Kate Bush reveals herself to us through a gauzy veil but, if we work hard and listen carefully, we can gain a fascinating and compulsive insight into this reclusive artist. It would be churlish, indeed, to refuse such an invitation...
With 'The Sensual World' Kate Bush draws back this veil. Unlike her previous work, wherein she might adopt a character to portray a situation - as in 'Cloudbusting' from HoL or virtually the whole of 1980's 'Never for Ever' - on this album she comes perilously close to autobiography.
"I think this is my most personal album so far," she confesses, hesitantly. "I think other albums have been ... I can't think of the word. Maybe I haven't been prepared to be as honest as I feel I have been on this album. "It's not that there's autobiographical stuff in there. It's not that the songs are about me, but it feels - this time anyway - more honest, more ... I feel I've been braver about what I'm trying to say. Although I'm sure it is still quite hidden."
And Kate Bush is a master of disguise. But maybe this time around she feels secure enough to allow her art to act as her own defence. Art as self-analysis? ...
So what does the seemingly autobiographical "...Sensual World" reveal about Kate Bush, this shy, almost intensely retiring creature? She presents to the world a delicate face of near egg-shell fragility. It would take a harder man than I to brutally penetrate the facade hoping to uncover the source within. But Kate Bush is also impeccably honest, apparently incapable of guile. Can the woman who has woven such intricate and complex spells be so ingenuous? I think the answer has to be ...Yes...
"Now, though, I think as a person I'm less obsessive, and that realisation was a terribly important step for me. Because, although when I start an album I'm still incredibly obsessive - no-one can come near me! - although I do all the work on the album, it's not everything now. And I think at some point, it was - my work was everything because it had such a sense of importance about it. That's so stupid, so blown out of proportion, and if you're not careful that spiralling effect can make you believe what you're doing is the most important thing in the world! Ha! When it's absolutely not all... "And not to do an album for four years... for all those people knew I could've been off in the Bahamas, flying private jets. They didn't know I was actually in a studio, working hard."

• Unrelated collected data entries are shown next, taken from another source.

Organism: Homo sapiens
Category: Metabolite Pathway / Drug Action

Summary:
Furosemide is a loop diuretic drug, administered orally or intravenously to treat conditions such as hypertension or edema associated with to congestive heart failure, cirrhosis, liver disease and renal failure. It targets the nephrons of the kidney, mainly the ascending limb of the loop of henle. The basolateral membrane of the ascending loop of henle, the Na+/K+ ATPase, Cl- channel and K+/Cl- co-transporter which are essential for the function for ion and water reabsorption. The Na+/K+ ATPase pumps Na+ from the cell into the peritubular fluid and K+ from the peritubular fluid into the cell. The K+/Cl- co-transporter moves K+ and Cl- from the cell into the peritubular fluid and the Cl- channel transports Cl- from the cell into the peritubular fluid. The apical membrane contains the Na+/K+/2Cl- co-transporter (NKCC2) and the K+ channel. The NCKCC2 is responsible for reabsorption Na+, K+ and Cl- from the lumen into the cells of the loop of henle. The K+ channel transports K+ from the cells back into the lumen. Furosemide is transported from the capillaries into the cells of the loop of henle via the OAT1 transporter (Solute carrier family 22 member 6). It is then transported from the cell into the lumen via multidrug resistant associated protein 4. Furosemide competes with Cl- for the NKCC2 transporter. It binds to this transporter, inhibiting it and preventing Na+, K+ and Cl- reabsorption from the lumen. The concentration of these ions builds up in the lumen, decreasing the slope of the concentration gradient between the cells and the lumen. Since water reabsorption is linked to ion reabsorption, water reabsorption is also decreased, resulting in a greater volume of water being excreted in urine. This is relieves symptoms such as swelling/ edema and hypertension in patients. Furosemide may also inhibit sodium and chloride reabsorption in the proximal and distal tubules. Side effects such as blurred vision, headache, diarrhea, constipation, fever, tinnitus, rash, jaundice, increased urination, dehydration, dizziness, nausea and vomiting, gout, hyperuricemia, muscle cramps may occur from taking furosemide.

Proteins:
Sodium/potassium-transporting ATPase subunit beta-1 (ATP1B1, P05026); Sodium/potassium-transporting ATPase subunit gamma (FXYD2, P54710); Sodium/potassium-transporting ATPase subunit beta-3 (ATP1B3, P54709); Solute carrier family 12 member 1 (SLC12A1, Q13621); Sodium/potassium-transporting ATPase subunit alpha-3 (ATP1A3, P13637); Sodium/potassium-transporting ATPase subunit beta-2 (ATP1B2, P14415); Solute carrier family 12 member 6 (SLC12A6, Q9UHW9); Potassium channel subfamily K member 1 (KCNK1, O00180); Chloride channel protein ClC-Ka (CLCNKA, P51800); Solute carrier family 22 member 6 (SLC22A6, Q4U2R8); Multidrug resistance-associated protein 4 (ABCC4, O15439); Sodium/potassium-transporting ATPase subunit alpha-2 (ATP1A2, P50993); Sodium/potassium-transporting ATPase subunit alpha-4 (ATP1A4, Q13733); Sodium/potassium-transporting ATPase subunit alpha-1 (ATP1A1, P05023)

Compounds and other labels in the diagram:
Chloride ion; Furosemide; Potassium; Protein; Sodium; Water

References:
PMID 2430951, PMID 7536695, PMID 14702039, PMID 12953268, PMID 12539047, PMID 15174025

Pathway: Furosemide Diuretic Action Pathway (SMP0122712)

Kate Bush has emerged from those four years of rather intense self-examination with an album of quite extraordinary warmth, depth and power. She has also come to terms with herself and her art, recognising and accepting the limitations that imposes on her. Now, perhaps for the first time in her life, she feels ready and able to reveal certain other facets of her character. RAW, 1989 gaffa.org/reaching/i89_raw.html
Pull Out The Pin, a song on the album The Dreaming, was inspired by a television documentary on the Vietnam war. The documentary filmmaker was Neil Davis, who worked in Southeast Asia from 1964 until his death in 1985. An excellent biography of Davis called One crowded hour: Neil Davis, combat cameraman (1987) has been written by Tim Bowden, a close friend of Davis. The foreword of this book begins with The Call:
"SOUND, sound the clarion, fill the fife! Throughout the sensual world proclaim, One crowded hour of glorious life Is worth an age without a name."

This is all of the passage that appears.